#### Try it
Take the listing below and print exactly the lines starting at the line containing "(33) Binding" and ending at the line containing "LAMA5:LAMB1:LAMC1 = complex", both ends included, and no others.

#### Record excerpts
====================

Alpha6Beta4Integrin

Organism: Homo sapiens
Source: NetPath / Institute of Bioinformatics

Steps (the source gives no order):

(1) Binding
Participants: PIK3R1, IRS2
Compartment: cytoplasm
PMID: 11438664

(2) Binding
Participants: LAMB3:LAMC2:LAMA3, ITGB4
Compartment: extracellular region
Where:
  LAMB3:LAMC2:LAMA3 = complex of LAMB3, LAMC2, LAMA3
PMID: 12867433

(3) Binding
Participants: CLCA2 (04923), ITGB4
Compartment: plasma membrane
PMID: 12110680, 14512419, 15987802

(4) Transport
RHOA [cytoplasm] → RHOA [plasma membrane]
PMID: 10648558

(5) Binding
Participants: ERBB2, ITGA6:ITGB4
Compartment: plasma membrane
Where:
  ITGA6:ITGB4 = complex of ITGA6, ITGB4
PMID: 9344587, 11331299

(6) Binding
Participants: ITGB4, YES1
Compartment: cytoplasm
PMID: 11684709

(7) Binding
Participants: YWHAZ, MST1R
Compartment: cytoplasm
PMID: 12919677

(8) Binding
Participants: DST, ITGB4
Compartment: plasma membrane
PMID: 14517317, 19403692, 12482924

(9) Binding
Participants: ITGB4:ITGA6, LAMB3:LAMC2:LAMA3
Compartment: extracellular region
Where:
  ITGB4:ITGA6 = complex of ITGB4, ITGA6
PMID: 8143784, 7721947

(10) Binding
Participants: ITGB4, PLEC1
Compartment: cytoplasm
PMID: 14517317, 10525545, 9531560, 9247637

(11) Binding
Participants: MST1R, YWHAQ
Compartment: cytoplasm
PMID: 12919677

(12) Binding
Participants: TP73, ABL1
Compartment: Nucleus
PMID: 10391251, 12070014

(13) Binding
Participants: ITGB4, FYN
Compartment: cytoplasm
PMID: 11684709

(14) Binding
Participants: LAMC1:LAMB1:LAMA1, ITGB4:ITGA6
Compartment: extracellular region
Where:
  LAMC1:LAMB1:LAMA1 = complex of LAMC1, LAMB1, LAMA1
PMID: 7721947

(15) Binding
Participants: ITGB4:ITGA6, NTN1
Compartment: cytoplasm
PMID: 14602071

(16) Binding
Participants: MST1R, YWHAE
Compartment: cytoplasm
PMID: 12919677

(17) Binding
Participants: ITGB4, VIM
Compartment: cytoplasm
PMID: 12441134

(18) Binding
Participants: ERBB2, ITGB4
Compartment: plasma membrane
PMID: 10744756

(19) Binding
Participants: YWHAB, ITGB4
Compartment: cytoplasm
PMID: 12919677

(20) Binding
Participants: MST1R, SFN
Compartment: cytoplasm
PMID: 12919677

(21) Binding
Participants: ITGA6, COL17A1
Compartment: plasma membrane
PMID: 9856810, 7790367

(22) Binding
Participants: PAK1, RAC1
Compartment: cytoplasm
PMID: 14579272

(23) Binding
Participants: ITGB4, PTK2
Compartment: cytoplasm
PMID: 18814027, 12110680, 15987802

(24) Binding
Participants: ITGB4, MET
Compartment: plasma membrane
PMID: 14602071, 11733063

(25) Binding
Participants: DST, COL17A1
Compartment: cytoplasm
PMID: 10637308, 12482924

(26) Binding
Participants: ITGB4:ITGA6, LAMC1:LAMA2:LAMB1
Compartment: extracellular region
Where:
  LAMC1:LAMA2:LAMB1 = complex of LAMC1, LAMA2, LAMB1
PMID: 7721947

(27) Binding
Participants: PTPN11, ITGB4
Compartment: plasma membrane
PMID: 17158954, 18974120

(28) Binding
Participants: RTKN, RHOA
Compartment: cytoplasm
PMID: 10648558

(29) Binding
Participants: EGFR, AR
Compartment: plasma membrane
PMID: 12534934

(30) Binding
Participants: MST1R, YWHAH
Compartment: cytoplasm
PMID: 12919677

(31) Binding
Participants: ITGB4, SHC1
Compartment: cytoplasm
PMID: 11044453, 11733063, 9171350

(32) Binding
Participants: DSP, COL17A1
Compartment: cytoplasm
PMID: 12482924

(33) Binding
Participants: ITGA6, RPSA
Compartment: plasma membrane
PMID: 20078909, 8999943, 11054877, 18219670

(34) Binding
Participants: GRB2, PTK2
Compartment: cytoplasm
PMID: 12110680

(35) Binding
Participants: SRC, PTK2
Compartment: cytoplasm
PMID: 18814027

(36) Binding
Participants: ITGA6:ITGB4, EGFR
Compartment: plasma membrane
PMID: 11684709

(37) Binding
Participants: ITGB4, PIK3CA:PIK3R1:PIK3CB:PIK3R2:PIK3CD:PIK3CG
Compartment: cytoplasm
Where:
  PIK3CA:PIK3R1:PIK3CB:PIK3R2:PIK3CD:PIK3CG = complex of PIK3CA, PIK3R1, PIK3CB, PIK3R2, PIK3CD, PIK3CG, PIK3R3
PMID: 11733063

(38) Transport
SMAD2 [cytoplasm] → SMAD2 [Nucleus]
PMID: 12902406

(39) Binding
Participants: CLCA1, ITGB4
Compartment: plasma membrane
PMID: 12110680, 14512419, 15987802

(40) Binding
Participants: ERBB2IP (ERBIN), DST
Compartment: cytoplasm
PMID: 11375975

(41) Transport
SMAD3 [cytoplasm] → SMAD3 [Nucleus]
PMID: 12902406

(42) Binding
Participants: ITGB4:ITGA6, LAMA5:LAMC1:LAMB2
Compartment: extracellular region
Where:
  LAMA5:LAMC1:LAMB2 = complex of LAMA5, LAMC1, LAMB2
PMID: 10671376

(43) Binding
Participants: ITGB4, COL17A1
Compartment: cytoplasm
PMID: 9660880, 9500991, 9087447, 12482924

(44) Binding
Participants: PIK3R1, ERBB2
Compartment: cytoplasm
PMID: 15579904, 11331299

(45) Binding
Participants: ITGB4, YWHAQ
Compartment: cytoplasm
PMID: 12919677

(46) Binding
Participants: ITGB4, ERBB2IP (ERBIN)
Compartment: cytoplasm
PMID: 11375975

(47) Binding
Participants: ITGB4, EIF6
Compartment: cytoplasm
PMID: 9374518

(48) Binding
Participants: GRB2, SHC1
Compartment: cytoplasm
PMID: 9171350

(49) Binding
Participants: PLEC1, MYLK3
Compartment: plasma membrane
PMID: 19419971

(50) Binding
Participants: ITGA6, ITGB4
Compartment: plasma membrane
PMID: 12867433, 9660880, 18814027, 11438664

(51) Binding
Participants: ITGB4:ITGA6, LAMA5:LAMB1:LAMC1
Compartment: extracellular region
Where:
  LAMA5:LAMB1:LAMC1 = complex of LAMA5, LAMB1, LAMC1
PMID: 11733063

(52) Binding
Participants: EIF4EBP1, EIF4E
Compartment: cytoplasm
PMID: 12105188

(53) Binding
Participants: YWHAB, MST1R
Compartment: cytoplasm
PMID: 12919677

(54) Binding
Participants: COL17A1, PLEC1
Compartment: cytoplasm
PMID: 12482924

(55) Binding
Participants: IRS1, PIK3R1
Compartment: cytoplasm
PMID: 11438664

(56) Transport
EIF6 [cytoplasm] → EIF6 [Nucleus]
PMID: 9374518

(57) Binding
Participants: LAMC1:LAMA2:LAMB2, ITGB4:ITGA6
Compartment: extracellular region
Where:
  LAMC1:LAMA2:LAMB2 = complex of LAMC1, LAMA2, LAMB2
PMID: 7721947

(58) Binding
Participants: ITGA6, CD151
Compartment: plasma membrane
PMID: 10811835

(59) Phosphorylation
ITGB4 → ITGB4 {O4'-phospho-tyrosine at 1564}
Compartment: plasma membrane
Catalyst: EPHB2
PMID: 18974120

(60) Phosphorylation
PTK2 → PTK2 {phosphorylated}
Compartment: cytoplasm

(61) Protein cleavage
AKT1 → AKT1
Compartment: cytoplasm
Catalyst: CASP3
PMID: 10579725

(62) Phosphorylation
ITGB4 → ITGB4 {phosphorylated}
Compartment: plasma membrane
Catalyst: MET
PMID: 11733063

(63) Phosphorylation
ITGB4 → ITGB4 {phosphorylated}
Compartment: cytoplasm
Catalyst: PRKCD
PMID: 12919677, 11389095

(64) Phosphorylation
PTK2 → PTK2 {O4'-phospho-tyrosine at 925}
Compartment: cytoplasm
Catalyst: SRC
PMID: 12110680

(65) Phosphorylation
BAD → BAD {phosphorylated}
Compartment: cytoplasm
Catalyst: AKT1
PMID: 10527852

(66) Phosphorylation
AKT1 → AKT1 {phosphorylated}
Compartment: cytoplasm
Catalyst: PIK3R1
PMID: 10527852

(67) Phosphorylation
ERBB2 → ERBB2 {phosphorylated}
Compartment: plasma membrane
Catalyst: ERBB2
PMID: 11331299

(68) Phosphorylation
ITGB4 → ITGB4 {O-phospho-serine at 1364, O-phospho-serine at 1360}
Compartment: cytoplasm
Catalyst: PRKCA
PMID: 15121854, 12919677, 10477766

(69) Phosphorylation
EIF4EBP1 → EIF4EBP1 {O-phospho-serine at 65}
Compartment: cytoplasm
Catalyst: MTOR
PMID: 12105188

(70) Phosphorylation
ITGA6 → ITGA6 {phosphorylated}
Compartment: cytoplasm
Catalyst: PRKCD
PMID: 12919677, 11389095

(71) Phosphorylation
AKT1 → AKT1 {phosphorylated}
Compartment: cytoplasm

(72) Phosphorylation
MST1R → MST1R {O-phospho-serine at 1394}
Compartment: cytoplasm
Catalyst: AKT1
PMID: 12919677

Participating genes (67): ABL1, AKT1, AR, BAD, CASP3, CD151, CLCA1, COL17A1, DSP, DST, EGFR, EIF4E, EIF4EBP1, EIF6, EPHB2, ERBB2, ERBIN, FYN, GRB2, IRS1, IRS2, ITGA6, ITGB4, LAMA1, LAMA2, LAMA3, LAMA5, LAMB1, LAMB2, LAMB3, LAMC1, LAMC2, MET, MST1R, MTOR, MYLK3, NTN1, PAK1, PIK3CA, PIK3CB, PIK3CD, PIK3CG, PIK3R1, PIK3R2, PIK3R3, PLEC, PRKCA, PRKCD, PTK2, PTPN11, RAC1, RHOA, RPSA, RTKN, SFN, SHC1, SMAD2, SMAD3, SRC, TP73, VIM, YES1, YWHAB, YWHAE, YWHAH, YWHAQ, YWHAZ
Mus musculus genes: 04923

====================

#### Answer box
(33) Binding
Participants: ITGA6, RPSA
Compartment: plasma membrane
PMID: 20078909, 8999943, 11054877, 18219670

(34) Binding
Participants: GRB2, PTK2
Compartment: cytoplasm
PMID: 12110680

(35) Binding
Participants: SRC, PTK2
Compartment: cytoplasm
PMID: 18814027

(36) Binding
Participants: ITGA6:ITGB4, EGFR
Compartment: plasma membrane
PMID: 11684709

(37) Binding
Participants: ITGB4, PIK3CA:PIK3R1:PIK3CB:PIK3R2:PIK3CD:PIK3CG
Compartment: cytoplasm
Where:
  PIK3CA:PIK3R1:PIK3CB:PIK3R2:PIK3CD:PIK3CG = complex of PIK3CA, PIK3R1, PIK3CB, PIK3R2, PIK3CD, PIK3CG, PIK3R3
PMID: 11733063

(38) Transport
SMAD2 [cytoplasm] → SMAD2 [Nucleus]
PMID: 12902406

(39) Binding
Participants: CLCA1, ITGB4
Compartment: plasma membrane
PMID: 12110680, 14512419, 15987802

(40) Binding
Participants: ERBB2IP (ERBIN), DST
Compartment: cytoplasm
PMID: 11375975

(41) Transport
SMAD3 [cytoplasm] → SMAD3 [Nucleus]
PMID: 12902406

(42) Binding
Participants: ITGB4:ITGA6, LAMA5:LAMC1:LAMB2
Compartment: extracellular region
Where:
  LAMA5:LAMC1:LAMB2 = complex of LAMA5, LAMC1, LAMB2
PMID: 10671376

(43) Binding
Participants: ITGB4, COL17A1
Compartment: cytoplasm
PMID: 9660880, 9500991, 9087447, 12482924

(44) Binding
Participants: PIK3R1, ERBB2
Compartment: cytoplasm
PMID: 15579904, 11331299

(45) Binding
Participants: ITGB4, YWHAQ
Compartment: cytoplasm
PMID: 12919677

(46) Binding
Participants: ITGB4, ERBB2IP (ERBIN)
Compartment: cytoplasm
PMID: 11375975

(47) Binding
Participants: ITGB4, EIF6
Compartment: cytoplasm
PMID: 9374518

(48) Binding
Participants: GRB2, SHC1
Compartment: cytoplasm
PMID: 9171350

(49) Binding
Participants: PLEC1, MYLK3
Compartment: plasma membrane
PMID: 19419971

(50) Binding
Participants: ITGA6, ITGB4
Compartment: plasma membrane
PMID: 12867433, 9660880, 18814027, 11438664

(51) Binding
Participants: ITGB4:ITGA6, LAMA5:LAMB1:LAMC1
Compartment: extracellular region
Where:
  LAMA5:LAMB1:LAMC1 = complex of LAMA5, LAMB1, LAMC1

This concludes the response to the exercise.